Title page for ETD etd-04202011-224416

Type of Document Master's Thesis
Author Elliott, Erin T.
URN etd-04202011-224416
Title Soft Sediment Relay Zones: A High Resolution Seismic Survey Livingston Parish, Louisiana
Degree Master of Science (M.S.)
Department Geology & Geophysics
Advisory Committee
Advisor Name Title
Lorenzo, Juan Committee Chair
Bart, Philip Committee Member
Nunn, Jeffrey Committee Member
  • Baton Rouge Fault
  • Baton Rouge-Tepetate Fault System
  • growth fault
  • listric normal fault
  • Livingston Parish
  • relay ramp
  • Seismic Unix
Date of Defense 2011-02-21
Availability unrestricted
The southern coast of the United States, bordering the Gulf of Mexico, is home to several down-to-the-south, listric, normal fault systems striking parallel to the coast.

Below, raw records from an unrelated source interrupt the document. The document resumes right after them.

Fatty acid degradation in Xanthomonas axonopodis pv. citri (strain 306)
Subsystem of Path2Models BMID000000141738, a genome-scale metabolic model of Xanthomonas axonopodis pv. citri (strain 306). It holds 34 reactions and 29 genes.
The model assigns no subsystems; reactions are grouped by the KEGG pathway of their KEGG reaction. Arrows are two-way because the pipeline did not curate directions.

1. Palmitoyl-CoA:oxygen 2-oxidoreductase, EC 1.3.3.6, 1.3.8.7, 1.3.8.8, 1.3.8.9, 1.3.99.-, 1.3.99.13, 1.3.99.3
   H(+) + palmitoyl-CoA + FAD ⇌ H(+) + FADH2 + (E)-hexadec-2-enoyl-CoA  (intracellular)
   Genes: XAC3054
   KEGG R01279

2. (S)-3-Hydroxyhexadecanoyl-CoA hydro-lyase, EC 4.2.1.17, 4.2.1.74
   H2O + (E)-hexadec-2-enoyl-CoA ⇌ (S)-3-hydroxypalmitoyl-CoA  (intracellular)
   Genes: XAC1318
   KEGG R04738

3. (S)-3-Hydroxyhexadecanoyl-CoA:NAD+ oxidoreductase, EC 1.1.1.211, 1.1.1.35
   H(+) + NADH(2-) + 3-oxopalmitoyl-CoA(4-) ⇌ NAD(+) + (S)-3-hydroxypalmitoyl-CoA  (intracellular)
   Genes: XAC1318 or XAC2013
   KEGG R04737

4. (S)-3-Hydroxybutanoyl-CoA:NAD+ oxidoreductase, EC 1.1.1.157, 1.1.1.211, 1.1.1.35
   H(+) + NADH(2-) + acetoacetyl-CoA(4-) ⇌ (S)-3-hydroxybutanoyl-CoA(4-) + NAD(+)  (intracellular)
   Genes: XAC1318 or XAC2013
   KEGG R01975

5. (S)-3-Hydroxybutanoyl-CoA hydro-lyase, EC 4.2.1.-, 4.2.1.116, 4.2.1.17, 4.2.1.55
   H2O + crotonoyl-CoA(4-) ⇌ (S)-3-hydroxybutanoyl-CoA(4-)  (intracellular)
   Genes: XAC1318 or XAC1584 or MetaCyc_GH55_1315_MONOMER or MetaCyc_GH55_1584_MONOMER or MetaCyc_GH55_1853_MONOMER
   KEGG R03026

6. (S)-3-Hydroxybutanoyl-CoA 3-epimerase, EC 5.1.2.3
   (R)-3-hydroxybutanoyl-CoA(4-) ⇌ (S)-3-hydroxybutanoyl-CoA(4-)  (intracellular)
   Genes: XAC1318
   KEGG R03276

7. (S)-hydroxyhexanoyl-CoA:NAD+ oxidoreductase, EC 1.1.1.211, 1.1.1.35
   H(+) + NADH(2-) + 3-oxohexanoyl-CoA ⇌ (S)-3-hydroxyhexanoyl-CoA + NAD(+)  (intracellular)
   Genes: XAC1318 or XAC2013
   KEGG R04748

8. (S)-Hydroxyhexanoyl-CoA hydro-lyase, EC 4.2.1.-, 4.2.1.17, 4.2.1.74
   H2O + trans-hex-2-enoyl-CoA ⇌ (S)-3-hydroxyhexanoyl-CoA  (intracellular)
   Genes: XAC1318
   KEGG R04749

9. (S)-hydroxyoctanoyl-CoA:NAD+ oxidoreductase, EC 1.1.1.211, 1.1.1.35
   H(+) + NADH(2-) + 3-oxooctanoyl-CoA ⇌ (S)-3-hydroxyoctanoyl-CoA + NAD(+)  (intracellular)
   Genes: XAC1318 or XAC2013
   KEGG R04745

10. (S)-Hydroxyoctanoyl-CoA hydro-lyase, EC 4.2.1.17, 4.2.1.74
   H2O + trans-oct-2-enoyl-CoA ⇌ (S)-3-hydroxyoctanoyl-CoA  (intracellular)
   Genes: XAC1318
   KEGG R04746

11. (S)-hydroxydecanoyl-CoA:NAD+ oxidoreductase, EC 1.1.1.211, 1.1.1.35
   H(+) + NADH(2-) + 3-oxodecanoyl-CoA ⇌ (S)-3-hydroxydecanoyl-CoA + NAD(+)  (intracellular)
   Genes: XAC1318 or XAC2013
   KEGG R04743

12. (S)-Hydroxydecanoyl-CoA hydro-lyase, EC 4.2.1.17, 4.2.1.74
   H2O + trans-dec-2-enoyl-CoA ⇌ (S)-3-hydroxydecanoyl-CoA  (intracellular)
   Genes: XAC1318 or MetaCyc_GH55_1315_MONOMER or MetaCyc_GH55_1853_MONOMER
   KEGG R04744

13. (S)-3-hydroxydodecanoyl-CoA:NAD+ oxidoreductase, EC 1.1.1.211, 1.1.1.35
   H(+) + NADH(2-) + 3-oxolauroyl-CoA ⇌ (S)-3-hydroxylauroyl-CoA + NAD(+)  (intracellular)
   Genes: XAC1318 or XAC2013
   KEGG R04741

14. (S)-3-Hydroxydodecanoyl-CoA hydro-lyase, EC 4.2.1.17, 4.2.1.74
   H2O + trans-dodec-2-enoyl-CoA(4-) ⇌ (S)-3-hydroxylauroyl-CoA  (intracellular)
   Genes: XAC1318
   KEGG R04170

15. primary_alcohol:NAD+ oxidoreductase, EC 1.1.1.1, 1.1.1.71
   H(+) + NADH(2-) + aldehyde ⇌ NAD(+) + a primary alcohol  (intracellular)
   Genes: XAC0652 or XAC0734 or XAC2826 or MetaCyc_GH55_31_MONOMER or MetaCyc_GH55_201_MONOMER or MetaCyc_GH55_652_MONOMER or MetaCyc_GH55_734_MONOMER or MetaCyc_GH55_2826_MONOMER or MetaCyc_GH55_2896_MONOMER
   KEGG R00623, R07326

16. (S)-3-Hydroxytetradecanoyl-CoA:NAD+ oxidoreductase, EC 1.1.1.211, 1.1.1.35
   H(+) + NADH(2-) + 3-oxotetradecanoyl-CoA ⇌ (S)-3-hydroxytetradecanoyl-CoA + NAD(+)  (intracellular)
   Genes: XAC1318 or XAC2013
   KEGG R04739

17. (S)-3-Hydroxytetradecanoyl-CoA hydro-lyase, EC 4.2.1.17, 4.2.1.74
   H2O + trans-tetradec-2-enoyl-CoA ⇌ (S)-3-hydroxytetradecanoyl-CoA  (intracellular)
   Genes: XAC1318
   KEGG R04740

18. Aldehyde:NAD+ oxidoreductase, EC 1.2.1.3, 1.2.1.5
   H2O + aldehyde + NAD(+) ⇌ 2 H(+) + NADH(2-) + fatty acid anion  (intracellular)
   Genes: XAC0129 or XAC0882 or XAC1808 or XAC4238 or MetaCyc_GH55_882_MONOMER or MetaCyc_GH55_1808_MONOMER or MetaCyc_GH55_4238_MONOMER
   KEGG R00538, R00631

19. Decanoyl-CoA:(acceptor) 2,3-oxidoreductase, EC 1.3.3.6, 1.3.8.7, 1.3.8.8, 1.3.99.-, 1.3.99.13, 1.3.99.3
   H(+) + FADH2 + trans-dec-2-enoyl-CoA ⇌ H(+) + decanoyl-CoA + FAD  (intracellular)
   Genes: XAC3054
   KEGG R04754

20. Decanoyl-CoA:acetyl-CoA C-acyltransferase, EC 2.3.1.155, 2.3.1.16, 2.3.1.9
   CoA + 3-oxolauroyl-CoA ⇌ acetyl-CoA(4-) + decanoyl-CoA  (intracellular)
   Genes: XAC2012
   KEGG R04742

21. butanoyl-CoA:acetyl-CoA C-butanoyltransferase, EC 2.3.1.155, 2.3.1.16, 2.3.1.9
   CoA + 3-oxohexanoyl-CoA ⇌ acetyl-CoA(4-) + butanoyl-CoA  (intracellular)
   Genes: XAC0213 or XAC1348 or XAC2012
   KEGG R01177

22. Hexanoyl-CoA:acetyl-CoA C-acyltransferase, EC 2.3.1.155, 2.3.1.16, 2.3.1.9
   CoA + 3-oxooctanoyl-CoA ⇌ acetyl-CoA(4-) + hexanoyl-CoA  (intracellular)
   Genes: XAC2012
   KEGG R04747

23. Octanoyl-CoA:acetyl-CoA C-acyltransferase, EC 2.3.1.155, 2.3.1.16, 2.3.1.9
   CoA + 3-oxodecanoyl-CoA ⇌ acetyl-CoA(4-) + octanoyl-CoA(4-)  (intracellular)
   Genes: XAC2012
   KEGG R03778

24. Lauroyl-CoA:acetyl-CoA C-acyltransferase, EC 2.3.1.155, 2.3.1.16, 2.3.1.9
   CoA + 3-oxotetradecanoyl-CoA ⇌ acetyl-CoA(4-) + lauroyl-CoA(4-)  (intracellular)
   Genes: XAC2012
   KEGG R03858

25. myristoyl-CoA:acetylCoA C-myristoyltransferase, EC 2.3.1.155, 2.3.1.16, 2.3.1.9
   CoA + 3-oxopalmitoyl-CoA(4-) ⇌ acetyl-CoA(4-) + myristoyl-CoA(4-)  (intracellular)
   Genes: XAC2012
   KEGG R03991

26. Acetyl-CoA:acetyl-CoA C-acetyltransferase, EC 2.3.1.16, 2.3.1.9
   CoA + acetoacetyl-CoA(4-) ⇌ 2 acetyl-CoA(4-)  (intracellular)
   Genes: XAC0213 or XAC1348
   KEGG R00238

27. Tetradecanoyl-CoA:(acceptor) 2,3-oxidoreductase, EC 1.3.3.6, 1.3.8.7, 1.3.8.8, 1.3.8.9, 1.3.99.-, 1.3.99.13, 1.3.99.3
   H(+) + myristoyl-CoA(4-) + FAD ⇌ H(+) + FADH2 + trans-tetradec-2-enoyl-CoA  (intracellular)
   Genes: XAC3054
   KEGG R03990

28. Lauroyl-CoA:(acceptor) 2,3-oxidoreductase, EC 1.3.3.6, 1.3.8.7, 1.3.8.8, 1.3.99.-, 1.3.99.13, 1.3.99.3
   H(+) + lauroyl-CoA(4-) + FAD ⇌ H(+) + FADH2 + trans-dodec-2-enoyl-CoA(4-)  (intracellular)
   Genes: XAC3054
   KEGG R03857

29. Octanoyl-CoA:oxygen 2-oxidoreductase, EC 1.3.3.6, 1.3.8.7, 1.3.8.8, 1.3.99.-, 1.3.99.13, 1.3.99.3
   H(+) + octanoyl-CoA(4-) + FAD ⇌ H(+) + FADH2 + trans-oct-2-enoyl-CoA  (intracellular)
   Genes: XAC3054
   KEGG R03777

30. Hexanoyl-CoA:(acceptor) 2,3-oxidoreductase, EC 1.3.3.6, 1.3.8.1, 1.3.8.7, 1.3.8.8, 1.3.99.-, 1.3.99.13, 1.3.99.2, 1.3.99.3
   H(+) + FADH2 + trans-hex-2-enoyl-CoA ⇌ H(+) + hexanoyl-CoA + FAD  (intracellular)
   Genes: XAC3054
   KEGG R04751

31. Butanoyl-CoA:oxygen 2-oxidoreductase, EC 1.3.3.6, 1.3.8.1, 1.3.8.7, 1.3.99.-, 1.3.99.2, 1.3.99.3
   H(+) + crotonoyl-CoA(4-) + FADH2 ⇌ H(+) + butanoyl-CoA + FAD  (intracellular)
   Genes: XAC3054
   KEGG R01175

32. cis,cis-3,6-Dodecadienoyl-CoA delta3-cis-delta2-trans-isomerase, EC 5.3.3.8
   trans,cis-Lauro-2,6-dienoyl-CoA ⇌ cis,cis-3,6-Dodecadienoyl-CoA  (intracellular)
   Genes: XAC1318
   KEGG R04756

33. Glutaryl-CoA:(acceptor) 2,3-oxidoreductase (decarboxylating), EC 1.3.8.6, 1.3.99.7
   H(+) + CO(2) + crotonoyl-CoA(4-) + FADH2 ⇌ 2 H(+) + glutaryl-CoA(5-) + FAD  (intracellular)
   Genes: XAC1472
   KEGG R02487

34. Palmitate:CoA ligase (AMP-forming), EC 6.2.1.12, 6.2.1.3
   diphosphate(3-) + AMP + palmitoyl-CoA ⇌ palmitate + CoA + ATP  (intracellular)
   Genes: XAC1880 or MetaCyc_GH55_1880_MONOMER
   KEGG R01280

Genes: XAC3054, XAC1318, XAC2013, XAC1584, MetaCyc_GH55_1315_MONOMER, MetaCyc_GH55_1584_MONOMER, MetaCyc_GH55_1853_MONOMER, XAC0213, XAC1348, XAC2012, XAC0652, XAC0734, XAC2826, MetaCyc_GH55_31_MONOMER, MetaCyc_GH55_201_MONOMER, MetaCyc_GH55_652_MONOMER, MetaCyc_GH55_734_MONOMER, MetaCyc_GH55_2826_MONOMER, MetaCyc_GH55_2896_MONOMER, XAC1472, XAC0129, XAC0882, XAC1808, XAC4238, MetaCyc_GH55_882_MONOMER, MetaCyc_GH55_1808_MONOMER, MetaCyc_GH55_4238_MONOMER, XAC1880, MetaCyc_GH55_1880_MONOMER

One of these, the Baton Rouge–Tepetate Fault System located in southern Louisiana, consists of a series of near-surface, reactivated growth faults and relay ramps– a broad area of ductile strain, with contemporaneous sedimentation. Evidence of recent fault and relay ramp movement is seen in surficial fault line scarps and offset roads. This thesis utilizes two near-surface (<500 m), high-resolution (10 - 300 Hz), continuous seismic reflection profiles (360 m and 480 m long, 3 m geophone spacing; 24-channel) previously collected across a growth fault and a portion of a possible relay ramp in Livingston Parish, Louisiana to study this soft sediment system. The seismic source is a down-hole Betsy seisgun and source-to-receiver offsets range from 4 to 73 meters. One seismic line, seismic line LSU 4 (480 m) crosses near the tip of the fault at a point where there is no noticeable vertical offset. Seismic line LSU 1 (360 m) crosses the fault where a surficial scarp shows an offset of 1.5 m. The two seismic profiles are processed and analyzed for broken, offset reflectors indicating fault movement. This analysis, combined with well log data and gravity surveys across the fault and in the relay ramp area has shown that: (1) the near surface consists of numerous small faults distributed over a distance of ~40 m (2) fault movement is ~40 m since the early Pleistocene (3) a previously interpreted gravity high coincides with the faulted region (4) the characteristics of the imaged region are consistent with those of a relay ramp.